Source: Rummagene, which extracts columns of genes from supplementary tables. Genes are given as human symbols even where the study used another organism, and not in the table's order.

Genes (76): APP ARRDC3 ATF1 BAX BIRC6 BLTP2 BUB1B CAMSAP1 CCDC66 CCT5 CDK12 CDR2 CEP55 CIAO1 COL15A1 COL7A1 CPNE1 DGKD DMAP1 DPH5 DYNLRB1 ECT2 EIF4G3 ELOB FKTN GCN1 GOLGA3 HADHB HECTD4 HINT2 HP1BP3 HS2ST1 KYAT1 MAGI3 MAPK12 MAPK1IP1L MED17 MFAP2 MYG1 NADSYN1 NDUFS1 NKTR OXA1L PHF2 PLEKHA6 POLG PPHLN1 PRPF38A PSAP PTEN PXMP2 RARS2 RNF220 RPL27A S100A4 SLC3A2 SNAPC4 SUDS3 TLE5 TMEM126B TMEM59 TTF2 TTI1 UBA52 UBAP2 UBAP2L USP22 USP48 WDR11 WIPF1 ZBED11 ZMIZ2 ZNF3 ZNF41 ZNF598 ZNF629
Column: pnas.2216712119.sd02.xlsx-Sheet1-Dataset_S2_Cryptic_3_splice_sites_misregulated_upon_DHX15_knockdown
Caption: Dataset S02 (XLSX)  Click here for additional data file

Genes (23): ACTA2 ACTG1 AKAP8L ANKHD1 ATP5F1A DHX15 DHX16 EEF2 EFHB GYS1 GYS2 H1-2 HSPA1L HSPA8 HSPD1 IMMT KPNB1 NKRF NUP93 PYGB PYGL SBSN UBA52
Column: pnas.2216712119.sd01.xlsx-Sheet1-Unnamed_1
Caption: Dataset S01 (XLSX)  Click here for additional data file

Paper: PMC9894173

====

_EXERCISE_. The line with "Caption: Dataset S01", the last line of the data above, and every line between them should be duplicated exactly, with nothing else.

_FINISHED EXERCISE_.
Caption: Dataset S01 (XLSX)  Click here for additional data file

Paper: PMC9894173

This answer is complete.